Happy 7th year anniversary to these journals!
This is day two of being late with my period. I called Tammy and told her how I felt like I was going to get it and she said she felt like she was going to get her period too, before she got pregnant. I told her I didn’t want to jump the gun, but that if I did ever find out I was pregnant for sure, I wouldn’t tell Mom and Dad. She said that’d be stupid and that I didn’t have to take any shit from them if they gave us any. Of course, we wouldn’t. She suggested I get an over-the-counter pregnancy test which you can use as soon as you’re only 1 day late. She said she had bad morning sickness with Lisa and it was mild with Becky and Sarah. I forgot the name of it, but she said she has something that numbed her downstairs and they made an incision. Yeah, I’ve heard of that. She didn’t have the shot they give you in the spine. She said it hurts but is worth it.
Again I reminded her that he doesn’t cum and asked her if the chances of me getting pregnant were close to none. She said no. Even though my periods have been normal for quite some time, my body’s entitled to some imperfection, so I may not be. If I am, then that’s just truly amazing for it to be that easy to conceive without the guy cumming. Especially being a DES daughter and thank fucking God I didn’t get pregnant those few other times when guys came. If I am, I believe Tom when he says he’d be as happy as I’d be, but I still have my usual fears and a million questions. Will I have a miscarriage or die having it, if I can have it naturally? Will it ruin what Tom and I have? Can we really afford it? How will my parents react? Will I truly be able to be a good mother and deal with it? Will I be forever fat and a major turn-off to Tom? He’s always been there and true to his word when he said he’d be a good husband. I know he’d be a good father, but what if deep down inside he doesn’t want to have a kid, even though he says he does? What if he’s wrong about saying it won’t ruin us, I can handle it, I won’t turn him off, I will survive it and I won’t be forever fat?
Well, this is only my second day of missing my period, so we’ll wait and see. Thankfully, Tammy was encouraging. She didn’t say shit like, “Why now? Are you sure you want this and are prepared to handle it? What about your surgery?”

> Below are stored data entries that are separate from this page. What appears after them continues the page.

Phosphatidylglycerophosphate transport via ABC system (n-C18:1, periplasm) | ATP [cytosol] + H2O [cytosol] + Phosphatidylglycerophosphate (dioctadec-11-enoyl, n-C18:1) [cytosol] => ADP [cytosol] + H+ [cytosol] + Phosphate [cytosol] + Phosphatidylglycerophosphate (dioctadec-11-enoyl, n-C18:1) [periplasm] | several | - | WP_067397510.1 or WP_086791653.1 or WP_086793715.1 or WP_086793977.1 | -
Inorganic diphosphatase (one proton translocation) (periplasm) | H2O [cytosol] + Diphosphate [cytosol] => 2 Phosphate [cytosol] + H+ [periplasm] | several | 3.6.1.1 | WP_067393766.1 | -
H+/Propionate symporter (periplasm) | H+ [periplasm] + Propionate (n-C3:0) [periplasm] => H+ [cytosol] + Propionate (n-C3:0) [cytosol] | several | - | WP_067392328.1 | -
Na+/Propionate symporter (periplasm) | Sodium [periplasm] + Propionate (n-C3:0) [periplasm] => Sodium [cytosol] + Propionate (n-C3:0) [cytosol] | several | - | WP_067392328.1 | -
L-proline transport via ABC system (periplasm) | ATP [cytosol] + H2O [cytosol] + L-Proline [periplasm] => ADP [cytosol] + H+ [cytosol] + Phosphate [cytosol] + L-Proline [cytosol] | several | - | WP_086793656.1 and WP_086793658.1 | -
L-Prolinylglycine (Pro-Gly) transport via ABC system (periplasm) | ATP [cytosol] + H2O [cytosol] + L-Prolinylglycine [periplasm] => ADP [cytosol] + H+ [cytosol] + Phosphate [cytosol] + L-Prolinylglycine [cytosol] | several | - | (WP_067397527.1 and WP_067397528.1 and WP_067397529.1 and WP_067397586.1 and WP_086793164.1) or (WP_067397527.1 and WP_067397528.1 and WP_067397586.1 and WP_086793164.1 and WP_086793462.1) | -
Putrescine transport via ABC system (periplasm) | ATP [cytosol] + H2O [cytosol] + Putrescine [periplasm] => ADP [cytosol] + H+ [cytosol] + Phosphate [cytosol] + Putrescine [cytosol] | several | 3.6.3.31 | WP_067395510.1 and WP_067395542.1 and WP_086793806.1 and WP_086793808.1 | -
Putrescine transport in via proton symport | H+ [periplasm] + Putrescine [periplasm] => H+ [cytosol] + Putrescine [cytosol] | several | - | WP_067391087.1 | -
Pyruvate transport via sodium symport | Sodium [periplasm] + Pyruvate [periplasm] => Sodium [cytosol] + Pyruvate [cytosol] | several | - | WP_067392328.1 | -
D-ribose transport via ABC system (periplasm) | ATP [cytosol] + H2O [cytosol] + D-Ribose [periplasm] => ADP [cytosol] + H+ [cytosol] + Phosphate [cytosol] + D-Ribose [cytosol] | several | 3.6.3.17 | WP_067394410.1 | -
Salmochelin S4 transport via ABC system periplasm | ATP [cytosol] + H2O [cytosol] + Salmochelin-S4 [cytosol] => ADP [cytosol] + H+ [cytosol] + Phosphate [cytosol] + Salmochelin-S4 [periplasm] | several | - | WP_067388407.1 | -
Salicin transport via PEPPyr  periplasm | Phosphoenolpyruvate [cytosol] + Salicin [periplasm] => Pyruvate [cytosol] + Salicin 6-phosphate [cytosol] | several | - | - | -
Shikimate transport in via proton symport (periplasm) | H+ [periplasm] + Shikimate [periplasm] => H+ [cytosol] + Shikimate [cytosol] | several | - | WP_086794141.1 | -
Sulfoacetate transport via ABC system (periplasm) | ATP [cytosol] + H2O [cytosol] + Sulfoacetate [periplasm] => ADP [cytosol] + H+ [cytosol] + Phosphate [cytosol] + Sulfoacetate [cytosol] | several | - | WP_067400456.1 and WP_086791517.1 and WP_086791519.1 | -
D Tartrate facilitated transport periplasm | D-tartrate [periplasm] <=> D-tartrate [cytosol] | several | - | - | -
Taurine transport via ABC system (periplasm) | ATP [cytosol] + H2O [cytosol] + Taurine [periplasm] => ADP [cytosol] + H+ [cytosol] + Phosphate [cytosol] + Taurine [cytosol] | several | 3.6.3.36 | WP_067400456.1 and WP_086791517.1 and WP_086791519.1 | -
Thymidine transport in via proton symport (periplasm) | H+ [periplasm] + Thymidine [periplasm] <=> H+ [cytosol] + Thymidine [cytosol] | several | - | - | -
L-threonine efflux transport via proton antiport (periplasm) | L-Threonine [cytosol] + H+ [periplasm] => H+ [cytosol] + L-Threonine [periplasm] | several | - | WP_086793641.1 | -
UHBZ1t LPAREN pp RPAREN | H+ [periplasm] + 4-Hydroxybenzoate [periplasm] <=> 4-Hydroxybenzoate [cytosol] + H+ [cytosol] | several | - | - | -
Uracil transport in via proton symport (periplasm) | H+ [periplasm] + Uracil [periplasm] => H+ [cytosol] + Uracil [cytosol] | several | - | WP_067397691.1 | -
Urea transport via facilitate diffusion (periplasm) | Urea [periplasm] <=> Urea [cytosol] | several | - | WP_067389553.1 | -
Uridine transport in via proton symport (periplasm) | H+ [periplasm] + Uridine [periplasm] <=> H+ [cytosol] + Uridine [cytosol] | several | - | - | -
4-aminobutyrate transport in via proton symport (periplasm) | 4-Aminobutanoate [periplasm] + H+ [periplasm] => 4-Aminobutanoate [cytosol] + H+ [cytosol] | several | - | WP_086794661.1 | -
4-aminobutyrate/glutamate antiport (periplasm) | 4-Aminobutanoate [cytosol] + L-Glutamate [periplasm] <=> L-Glutamate [cytosol] + 4-Aminobutanoate [periplasm] | several | - | - | -
L-arabinose transport via proton symport (periplasm) | L-Arabinose [periplasm] + H+ [periplasm] <=> L-Arabinose [cytosol] + H+ [cytosol] | several | - | - | -
L-arabinose transport via proton antiport (periplasm) | L-Arabinose [cytosol] + H+ [periplasm] => H+ [cytosol] + L-Arabinose [periplasm] | several | - | WP_086792383.1 | -
L-lysine transport via ABC system (periplasm) | ATP [cytosol] + H2O [cytosol] + L-Lysine [periplasm] => ADP [cytosol] + H+ [cytosol] + L-Lysine [cytosol] + Phosphate [cytosol] | several | 3.6.3.21 | WP_067391457.1 and WP_086792083.1 | -
L-lysine transport out via proton antiport (cytoplasm to periplasm) | L-Lysine [cytosol] + H+ [periplasm] => H+ [cytosol] + L-Lysine [periplasm] | several | - | WP_067388765.1 | -
Melibiose transport in via symport (periplasm) | H+ [periplasm] + Melibiose [periplasm] => H+ [cytosol] + Melibiose [cytosol] | several | - | - | -
Melibiose transport in via antiport (periplasm) | Melibiose [cytosol] + H+ [periplasm] => H+ [cytosol] + Melibiose [periplasm] | several | - | WP_086792383.1 | -
Spermidine transport via ABC system (periplasm) | ATP [cytosol] + H2O [cytosol] + Spermidine [periplasm] => ADP [cytosol] + H+ [cytosol] + Phosphate [cytosol] + Spermidine [cytosol] | several | 3.6.3.31 | WP_067395510.1 and WP_067395542.1 and WP_086793806.1 and WP_086793808.1 | -
Spermidine transport out via proton antiport (periplasm) | Spermidine [cytosol] + H+ [periplasm] => H+ [cytosol] + Spermidine [periplasm] | several | - | WP_067390505.1 | -

Genes: WP_067394072.1, WP_086794180.1, WP_086794661.1, WP_067392328.1, WP_067395851.1, WP_067397527.1, WP_067397528.1, WP_067397529.1, WP_067397586.1, WP_086793164.1, WP_086793462.1, WP_086792383.1, WP_067391457.1, WP_086792083.1, WP_086793839.1, WP_067400456.1, WP_086791517.1, WP_086791519.1, WP_086794548.1, WP_067390061.1, WP_067390252.1, WP_067390255.1, WP_067391454.1, WP_086792958.1, WP_086793726.1, WP_067397652.1, WP_067390233.1, WP_067388407.1, WP_086793547.1, WP_086792969.1, WP_086792453.1, WP_086791540.1, WP_067389553.1, WP_086791653.1, WP_086793715.1, WP_086793977.1, WP_067388765.1, WP_067397510.1, WP_067393766.1, WP_086793656.1, WP_086793658.1, WP_067395510.1, WP_067395542.1, WP_086793806.1, WP_086793808.1, WP_067391087.1, WP_067394410.1, WP_086794141.1, WP_067390505.1, WP_086793641.1, WP_067397691.1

Tom says surgery should be no problem in the 1st trimester, but if I have to postpone it, I will. I’ve already been like this for 29 years. If I am pregnant, I will surely want to keep it. It’d be hard to consider abortion even if Tom got on his knees and begged me to, but I know he’d never do that. He’s never fooled me yet, but I know some people can suddenly fool you. I hope he’s happy if I am, though I still have a feeling a kid was never meant to be.
Last night I told Tom I was excited, yet nervous about Kim’s visit and he said he could understand that. Should I cancel her from coming here if I am, so we don’t end up in a fight where he wants to leave me?
Later...
No, I am not pregnant. I just had some spotting. Tammy said she didn’t have that and doesn’t know if it’s possible. Well, like I said, it’s possible for someone to get pregnant if the guy doesn’t cum, but I think it’s very unlikely. Plus, we don’t qualify to be parents. We’re not druggies or assholes. The ironic thing if it was, though, when I was wondering was what Bob said in his letter. He said, “It won’t be long now, will it? Do I know something you don’t? Maybe I do. Who knows?”
I have only a few more pages to type up of Journal #18, but my disk might be screwed up. Tom said not to worry and that all he’d have to do is give me a new disk. Meanwhile, I typed up some tips for him on Windows & DOS from a magazine he wanted to be typed up.
When I read back on Maliheh, I couldn’t believe how vague and shitty a writer I was. I failed to write how she asked me to dance with her the second we met, and she shook my hand. And also, how she kissed me as I was leaving.
Later...
Well, I just got to see another 18-year-old violent, doped-up pregnant girl on a talk show. Now I’ll go continue with Tom’s tip list. I also made up what we call a master copy grocery list.
Got a letter from Kim and typed a reply back. Out of those 50 tips, I have 15 done. Later or tomorrow I’ll type to Bob.
I still have a spot here and there, so I’m 100% sure that tomorrow I’ll have my period full force.